Results 8340 pathology reports were reviewed and 453 UC and 51 IC patients were identified between 1988–2007. Incidence rates were age and sex corrected to England and Wales population of 2001. Population of Cardiff was 293 600 in 1991 and 305 353 in 2001. 206 UC cases identified in 1988–1997 (corrected incidence=7.01 cases/100 000, 95% CI 6 to 8) and 247 cases between 1998–2007 (corrected incidence=7.96 cases/ 100 000, 95% CI 7 to 9). M: F ratio was 1.2:1 and median age at diagnosis was 35.5 (1988–1997) and 34 (1998–2007). Disease distribution at diagnosis was proctitis (35%), distal colitis (38%) and total colitis (27%) in the entire cohort. Percentage of UC patients were smokers at diagnosis.
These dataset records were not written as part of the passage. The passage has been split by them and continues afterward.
tetrapyrrole biosynthesis I (from glutamate) in Phycisphaera mikurensis
Subsystem of Phycisphaera-mikurensis (paromita98/RECONSTRUCTION-OF-GENOME-SCALE-METABOLIC-MODEL), a genome-scale metabolic model of Phycisphaera mikurensis. It holds 6 reactions and 4 genes.

1. 5-aminolevulinate hydro-lyase (adding 5-aminolevulinate and cyclizing; porphobilinogen-forming), EC 4.2.1.24
   2 5-Aminolevulinate => H+ + 2 H2O + Porphobilinogen  (cytosol)
   Genes: NC_017080_1_3105427_3104459

2. porphobilinogen:(4-[2-carboxyethyl]-3-[carboxymethyl]pyrrol-2-yl)methyltransferase (hydrolysing), EC 2.5.1.61, 4.3.1.8
   H2O + 4 Porphobilinogen => 4 NH3 + Hydroxymethylbilane  (cytosol)

3. Hydroxymethylbilane hydro-lyase(cyclizing), EC 4.2.1.75
   Hydroxymethylbilane <=> H2O + UroporphyrinogenIII  (cytosol)
   Genes: NC_017080_1_757894_759447

4. (S)-4-Amino-5-oxopentanoate 4,5-aminomutase, EC 5.4.3.8
   5-Aminolevulinate <=> L-Glutamate1-semialdehyde  (cytosol)
   Genes: NC_017080_1_665283_666542

5. L-glutamate-semialdehyde: NADP+ oxidoreductase(L-glutamyl-tRNA(Glu)-forming), EC 1.2.1.70
   H+ + NADPH + L-Glutamyl-tRNA-Glu => NADP + L-Glutamate1-semialdehyde + tRNA-Glu  (cytosol)

6. L-Glutamate:tRNA(Glu) ligase (AMP-forming), EC 6.1.1.17
   ATP + L-Glutamate + tRNA-Glu => H+ + AMP + PPi + L-Glutamyl-tRNA-Glu  (cytosol)
   Genes: NC_017080_1_102487_103950
One subsystem of The Consensus Genome-Scale Metabolic Model of Yeast (hongzhonglu/digital_cell_course), a genome-scale metabolic model of Saccharomyces cerevisiae S288C: 273 reactions.

Boundary reactions, extracellular, leaves the system: (1->3)-beta-D-glucan; (R)-carnitine; (R)-lactate; (R)-mevalonate; (R)-pantothenate; (R,R)-2,3-butanediol; (S)-3-methyl-2-oxopentanoate; (S)-lactate; (S)-malate; 1-(sn-glycero-3-phospho)-1D-myo-inositol; 1-acylglycerophosphocholine; 2'-deoxyadenosine; 2'-deoxyguanosine; 2'-deoxyinosine; 2'-deoxyuridine; 2-isopropylmalate; 2-methylbutanal; 2-methylbutanol; 2-methylbutyl acetate; 2-oxoglutarate; 2-phenylethanol; 3-methylbutanal; 4-aminobenzoate; 5-aminolevulinate; 5-formyltetrahydrofolic acid; 7,8-diaminononanoate; 8-amino-7-oxononanoate; 9H-xanthine; acetaldehyde; acetate; adenine; adenosine 3',5'-bismonophosphate; adenosine; allantoate; allantoin; trehalose; alpha-D-glucosamine 6-phosphate; biotin; carbon dioxide; choline; citrate; cytidine; cytosine; D-arabinose; D-fructose; D-galactose; D-galacturonate; D-glucitol; D-mannose; D-ribose; D-xylose; decanoate; deoxycytidine; dTTP; episterol; ergosterol; ethanol; ethanolamine; ethyl acetate; fecosterol; FMN; folate; formate; fumarate; gamma-aminobutyrate; glutathione disulfide; glutathione; glycerol; L-glycine; glycolaldehyde; glyoxylate; guanine; guanosine; hexadecanal; hypoxanthine; indol-3-ylacetaldehyde; inosine; isoamyl acetate; isoamylol; isobutanol; isobutyl acetate; isobutyraldehyde; L-alanine; L-arabinitol; L-arabinose; L-arginine; L-asparagine; L-aspartate; L-cysteine; L-glucitol; L-glutamate; L-glutamine; L-histidine; L-homoserine; L-isoleucine; L-leucine; L-lysine; L-methionine; L-phenylalanine; L-proline; L-serine; L-sorbose; L-threonine; L-tryptophan; L-tyrosine; L-valine; lanosterol; laurate; maltose; myo-inositol; N,N'-diformyldityrosine; nicotinate; NMN; octanoate; ornithine; oxaloacetate; palmitate; palmitoleate; pectin; phenethyl acetate; phenylacetaldehyde; putrescine; pyridoxine; pyruvate; riboflavin; S-adenosyl-L-methionine; S-methyl-L-methionine; sn-glycero-3-phosphocholine; spermidine; spermine; stearate; succinate; sucrose; sulphite; taurine; TDP; thiamine; TMP; thymidine; tryptophol; uracil; urea; uridine; xanthosine; xylitol; zymosterol; 14-demethyllanosterol; ergosta-5,7,22,24(28)-tetraen-3beta-ol; butyrate; hexanoate.

Boundary reactions, extracellular, leaves the system: oleate; myristate; raffinose; melibiose; cysteamine; methanol; Ala-Gly; 3-oxalomalate(3-); 6-O-alpha-D-glucopyranosyl-D-fructofuranose; 5-dehydro-D-gluconate; D-tagatose; turanose; D-glucose 6-phosphate; alpha-maltotriose; D-glucose 1-phosphate; methyl alpha-D-glucopyranoside; D-Glucosamine; glycerone; Ala-Gln; Ala-Leu; Gly-Gln; Ala-His; Gly-Asn; Ala-Glu; Gly-Met; Ala-Asp; Gly-Glu; Ala-Thr; Met-Ala; L-citrulline; 2-aminobutanoate; choline phosphate; glycerol 1-phosphate; 2-phospho-D-glyceric acid; GMP; 3-phospho-serine; O-phosphonatooxy-D-serine(2-); diphosphate; triphosphate; phosphoenolpyruvate; N(omega)-phospho-L-arginine; carbamoyl phosphate; O-phosphoethanolamine; cysteamine S-phosphate; guanosine 2'-monophosphate; glycerol 2-phosphate(2-); 3'-GMP; 2-phosphoglycolate; 6-phospho-D-gluconate; D-mannose 6-phosphate; 2',3'-cyclic GMP; O(4)-phospho-L-tyrosine; O-phospho-L-threonine; 3-phosphonato-D-glycerate(3-); adenosine 2'-phosphate; 3'-AMP; 2',3'-cyclic AMP; D-mannose 1-phosphate; AMP; N(alpha)-acetyl-L-methionine; L-Methionine S-oxide; 3-sulfino-L-alanine; N-acetyl-L-cysteine; L-cysteate; 2-hydroxyethane-1-sulfonate; acetoacetate; N-acetyl-L-glutamate; UMP; CMP; thymidine 5'-monophosphate; thymidine 3'-monophosphate; cytidine 2'-phosphate; uridine 2'-phosphate; 3'-UMP; 2',3'-cyclic CMP; 2',3'-cyclic UMP; ethyl hexanoate; ethyl octanoate; ethyl butanoate; hexyl acetate; ethyl decanoate; propanal; propanol; methional; methionol; (4-hydroxyphenyl)acetaldehyde; tyrosol; tyrosyl acetate; methionyl acetate; propyl acetate; ethyl propionate; hydrogen sulfide; alkanesulfonate; taurocholate; ethyl (2S)-lactate; ethyl (2R)-lactate; diethyl succinate; monoethyl succinate; ethyl benzoate; ethyl pyruvate; benzyl acetate; ethyl isobutyrate; ethyl 2-methylbutyrate.

Boundary reactions, extracellular, both ways: ammonium; D-glucose; H+; iron(2+); oxygen; phosphate; potassium; sodium; sulphate; H2O; chloride; Cu2(+); Mn(2+); Zn(2+); Mg(2+); Ca(2+).

Boundary reactions, extracellular, closed by default: bicarbonate.

Boundary reactions, cytoplasm, leaves the system: biomass.

Boundary reactions, cytoplasm, closed by default: lipid backbone; lipid chain.

Subsystem: Exchange reaction
## Glycolysis (Embden-Meyerhof pathway), glucose => pyruvate (module M00001, complete in this genome)
1. alpha-D-Glucose => alpha-D-Glucose 6-phosphate. ATP + alpha-D-Glucose <=> ADP + alpha-D-Glucose 6-phosphate (R01786, EC 2.7.1.2). Catalysed by glucokinase: ABZO31_02935, ABZO31_08390, ABZO31_15015, ABZO31_26980. Alternatively: Polyphosphate + alpha-D-Glucose <=> Polyphosphate + alpha-D-Glucose 6-phosphate (R02189, EC 2.7.1.63). Catalysed by polyphosphate glucokinase: ppgK (ABZO31_21670).
2. alpha-D-Glucose 6-phosphate <=> D-Fructose 6-phosphate. Reaction R13199 (pgi), as in step 9 of module M00004.
3. D-Fructose 6-phosphate => D-Fructose 1,6-bisphosphate. ATP + D-Fructose 6-phosphate <=> ADP + D-Fructose 1,6-bisphosphate (R00756, EC 2.7.1.11). Catalysed by ATP-dependent phosphofructokinase / diphosphate-dependent phosphofructokinase: ABZO31_03735, ABZO31_08355, ABZO31_23320.
4. D-Fructose 1,6-bisphosphate <=> Glycerone phosphate + D-Glyceraldehyde 3-phosphate (R01068, EC 4.1.2.13). Catalysed by fructose-bisphosphate aldolase, class II: ABZO31_15030, fbaA (ABZO31_17835).
5. Glycerone phosphate <=> D-Glyceraldehyde 3-phosphate. D-Glyceraldehyde 3-phosphate <=> Glycerone phosphate (R01015, EC 5.3.1.1). Catalysed by triosephosphate isomerase (TIM): tpiA (ABZO31_07270).
6. D-Glyceraldehyde 3-phosphate <=> 3-Phospho-D-glyceroyl phosphate. D-Glyceraldehyde 3-phosphate + Orthophosphate + NAD+ <=> 3-Phospho-D-glyceroyl phosphate + NADH + H+ (R01061, EC 1.2.1.12). Catalysed by glyceraldehyde 3-phosphate dehydrogenase (phosphorylating): ABZO31_02655, gap (ABZO31_07280).
7. 3-Phospho-D-glyceroyl phosphate <=> 3-Phospho-D-glycerate. ATP + 3-Phospho-D-glycerate <=> ADP + 3-Phospho-D-glyceroyl phosphate (R01512, EC 2.7.2.3). Catalysed by phosphoglycerate kinase: ABZO31_07275.
8. 3-Phospho-D-glycerate <=> 2-Phospho-D-glycerate. 2-Phospho-D-glycerate <=> 3-Phospho-D-glycerate (R01518, EC 5.4.2.11). Catalysed by 2,3-bisphosphoglycerate-dependent phosphoglycerate mutase: ABZO31_15215.
9. 2-Phospho-D-glycerate <=> Phosphoenolpyruvate. 2-Phospho-D-glycerate <=> Phosphoenolpyruvate + H2O (R00658, EC 4.2.1.11). Catalysed by enolase 1/2/3: eno (ABZO31_13090).
10. Phosphoenolpyruvate => Pyruvate. ATP + Pyruvate <=> ADP + Phosphoenolpyruvate (R00200, EC 2.7.1.40). Catalysed by pyruvate kinase: pyk (ABZO31_07595), pyk (ABZO31_23305).
104. tRNA (5-carboxymethylaminomethyluridine)-ribose methyltransferase (RXN-11865), EC 2.1.1.207
   5-carbo-me-ami-me-ur-34-tRNALeu + S-Adenosyl-L-methionine -> 5-CarboxyMeAmMe-2-O-MeU34-tRNALeu + S-adenosyl-L-homocysteine + H+  (system)
   Genes: WP_029435854.1

105. selenite ABC transporter;selenite  ABC transporter (TRANS-RXN0-479)
   ATP + H2O -> ADP + H+ + phosphate  (system)
   Genes: WP_029436722.1

106. D-aminoacyl-tRNA deacylase (RXN-15041), EC 3.1.1.96
   D-aminoacyl-tRNAs + H2O -> D-Amino-Acids + H+ + an uncharged tRNA  (system)
   Genes: WP_005026803.1

107. sulfate  ABC transporter;sulfate ABC transporter (ABC-70-RXN)
   ATP + H2O -> ADP + H+ + phosphate  (system)
   Genes: WP_029436722.1

108. transport of phosphate (ABC-27-RXN), EC 7.3.2.1
   ATP + H2O -> ADP + H+ + phosphate  (system)
   Genes: WP_005026004.1 or WP_005026011.1 or WP_029435829.1

109. lipid II flippase (TRANS-RXN0-286)
   ->
   Genes: WP_029436065.1

110. Transport of L-Ala-D-Glu-meso-A2pm (TRANS-RXN0-268)
   ATP + H2O -> ADP + H+ + phosphate  (system)
   Genes: WP_005024079.1 or WP_009368832.1 or WP_029434373.1 or WP_029434503.1 or WP_029437064.1

111. tRNA cytosine32 2-sulfurtransferase (TRNA-S-TRANSFERASE-RXN)
   ATP + 16S rRNA cytosine + C15812 + H+ + 2 Reduced-ferredoxins -> 2-Thiocytosine-32-In-tRNAs + AMP + -Cys- + 2 Oxidized-ferredoxins + diphosphate  (system)
   Genes: WP_005028219.1

112. S-sulfanyl-[cysteine desulfurase]:[acceptor protein cysteine] sulfurtransferase;[cysteine desulfurase]-S-sulfanylcysteine:[acceptor protein]-cysteine sulfurtransferase (RXN-12587)
   C15812 + Unsulfurated-Sulfur-Acceptors <-> -Cys- + S-sulfanyl-[sulfur acceptor]  (system)
   Genes: WP_029434927.1
   Evidence: PMID 12714048

113. protein methylthiotransferase (RXN0-6366), EC 2.8.4.4
   A(H2) + Asp(-) + 2 S-Adenosyl-L-methionine + S-sulfanyl-[sulfur acceptor] -> S-adenosyl-L-homocysteine + an oxidized electron carrier + 5'-deoxyadenosine + L-methionine + 2 H+ + 3-(methylsulfanyl)-L-aspartate residue + Unsulfurated-Sulfur-Acceptors  (system)
   Genes: WP_029436928.1

114. glucose dehydrogenase (RXN-11334), EC 1.1.99.35
   an oxidized electron carrier + D-Glucose <-> A(H2) + D-glucono-1,5-lactone  (system)
   Genes: WP_029434535.1

115. hydroxylamine reductase (HYDROXYLAMINE-REDUCTASE-RXN), EC 1.7.99.1
   A(H2) + hydroxylamine + H+ -> ammonium + an oxidized electron carrier + H2O  (system)
   Genes: WP_029436206.1

116. isopentenyl-adenosine tRNA methylthiolase (RXN0-5063), EC 2.8.4.3
   2-methylthio-N-dimethylallyladenosine37 in tRNA + A(H2) + 2 S-Adenosyl-L-methionine + S-sulfanyl-[sulfur acceptor] -> S-adenosyl-L-homocysteine + an oxidized electron carrier + 5'-deoxyadenosine + 2-methylsulfanyl-N6-dimethylallyladenosine37 in tRNA + L-methionine + 2 H+ + Unsulfurated-Sulfur-Acceptors  (system)
   Genes: WP_029435751.1 or WP_029436745.1

117. cysteine desulfurtrase;cysteine desulfurase;L-cysteine desulfurase (RXN-12588), EC 2.8.1.7
   L-cysteine + Unsulfurated-Sulfur-Acceptors -> L-alanine + S-sulfanyl-[sulfur acceptor]  (system)
   Genes: WP_029434927.1

118. urocanate reductase (RXN-14236), EC 1.3.99.33
   A(H2) + urocanate -> an oxidized electron carrier + 3-(1H-imidazol-4-yl)propanoate  (system)
   Genes: WP_029434773.1
   Evidence: PMID 23078170

119. n-hexane efflux pump (TRANS-RXN-355)
   ->
   Genes: WP_005025233.1 or WP_029434534.1 or WP_029436683.1 or WP_029436684.1 or WP_029437041.1 or WP_029437060.1

120. 10-formyltetrahydrofolate:L-methionyl-tRNAfMet N-formyltransferase (METHIONYL-TRNA-FORMYLTRANSFERASE-RXN), EC 2.1.2.9
   FORMYL-THF-GLU-N + L-methionyl-tRNA(fMet) -> N-formyl-L-methionyl-tRNA(fMet) + H+ + H4PteGlun  (system)
   Genes: WP_005028375.1

121. phenylalanyl-tRNAmdashprotein transferase (RXN-17847), EC 2.3.2.6
   Charged-PHE-tRNAs + (2S)-5-{[amino(iminio)methyl]amino}-2-ammoniopentanoyl -> L-phenylalanyl-L-arginyl-Protein + PHE-tRNAs + H+  (system)
   Genes: WP_005030539.1

122. tRNAIle-lysidine synthetase (RXN-1961), EC 6.3.4.19
   ATP + 16S rRNA cytosine + L-lysine -> AMP + Lysidine-tRNA-Ile2 + diphosphate + 2 H+  (system)
   Genes: WP_034507327.1

123. transport of glutathione (RXN0-11)
   ATP + H2O -> ADP + H+ + phosphate  (system)
   Genes: gsiC or WCP94_RS14920 or WP_029434358.1 or WP_029434501.1 or WP_029434833.1 or WP_029435057.1 or WP_029435058.1 or WP_029435059.1

124. murein transpeptidase;peptidoglycan DD transpeptidase (RXN-11302), EC 3.4.16.4
   2 a peptidoglycan dimer (meso-diaminopimelate containing) -> a peptidoglycan with D,D cross-links (meso-diaminopimelate containing) + D-alanine  (system)
   Genes: WP_005025955.1 or WP_005028808.1
   Evidence: PMID 11555614

125. transport of succinate;succinate:H+ symporter;succinate transporter (TRANS-RXN-121)
   <->
   Genes: WP_029436258.1 or WP_029436979.1

126. peptidoglycan-N-acetylglucosamine deacetylase (RXN-11290), EC 3.5.1.104
   Peptidoglycans + H2O -> acetate + Deacetylated-Peptidoglycan  (system)
   Genes: WP_029435174.1

127. tRNA adenosine34 deaminase (RXN0-1081)
   H+ + H2O + [tRNAArg2]-adenosine34 -> ammonium + Hypoxanthine-37-In-tRNA-Alanines  (system)
   Genes: WP_034505755.1

128. Zn2+ ABC transporter (ABC-63-RXN)
   ATP + H2O -> ADP + H+ + phosphate  (system)
   Genes: WP_005025745.1 or WP_029436054.1

129. Autoinducer-2 ABC transporter (TRANS-RXN0-454)
   ATP + H2O -> ADP + H+ + phosphate  (system)
   Genes: WP_029434700.1

130. putrescine/spermidine ABC transporter (ABC-24-RXN)
   ATP + H2O -> ADP + H+ + phosphate  (system)
   Genes: WP_005027979.1 or WP_005027980.1 or WP_005027981.1 or WP_029436774.1

131. 16S rRNA m5C1407 methyltransferase (RXN-11593), EC 2.1.1.178
   16S-rRNA-cytosine1407 + S-Adenosyl-L-methionine -> 16S-rRNA-5-O-methylcytosine1407 + S-adenosyl-L-homocysteine + H+  (system)
   Genes: WP_029436666.1

132. levodione reductase (RXN-19806)
   levodione + NADH + H+ -> (4R,6R)-actinol + NAD+  (system)
   Genes: WP_029434778.1

133. 16S rRNA 2'-O-ribose C1402 methyltransferase (RXN-11637), EC 2.1.1.198
   16S rRNA cytosine + S-Adenosyl-L-methionine -> 16S-rRNA-2-O-methylcytidine1402 + S-adenosyl-L-homocysteine + H+  (system)
   Genes: WP_005029487.1

134. tRNA m2A37 methyltransferase (RXN0-7007)
   2 Reduced-2Fe-2S-Ferredoxins + 2 S-Adenosyl-L-methionine + 16S -rRNA adenine -> S-adenosyl-L-homocysteine + 5'-deoxyadenosine + L-methionine + 2 Oxidized-2Fe-2S-Ferredoxins + 2-O-methyladenosine1067 in 23S rRNA  (system)
   Genes: WP_016360613.1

The corrected incidence of IC for 1988–1997 was 0.94 cases/100 000 (95% CI 0.5 to 1.5) and 0.71 cases/100 000 (95% CI 0.5 to 1.5) for 1998–2007. The comparative crude incidence rates for UC for the period 1968–2007 are shown in Abstract 039.

Abstract PTU-039

UC crude incidence rate (1968–2007)

Conclusion This study shows the incidence of UC is rising in Cardiff in parallel with a small increase in Crohns incidence4 and there is a small decrease in IC incidence rate. Also the incidence of Crohns in Cardiff has shown a small increase.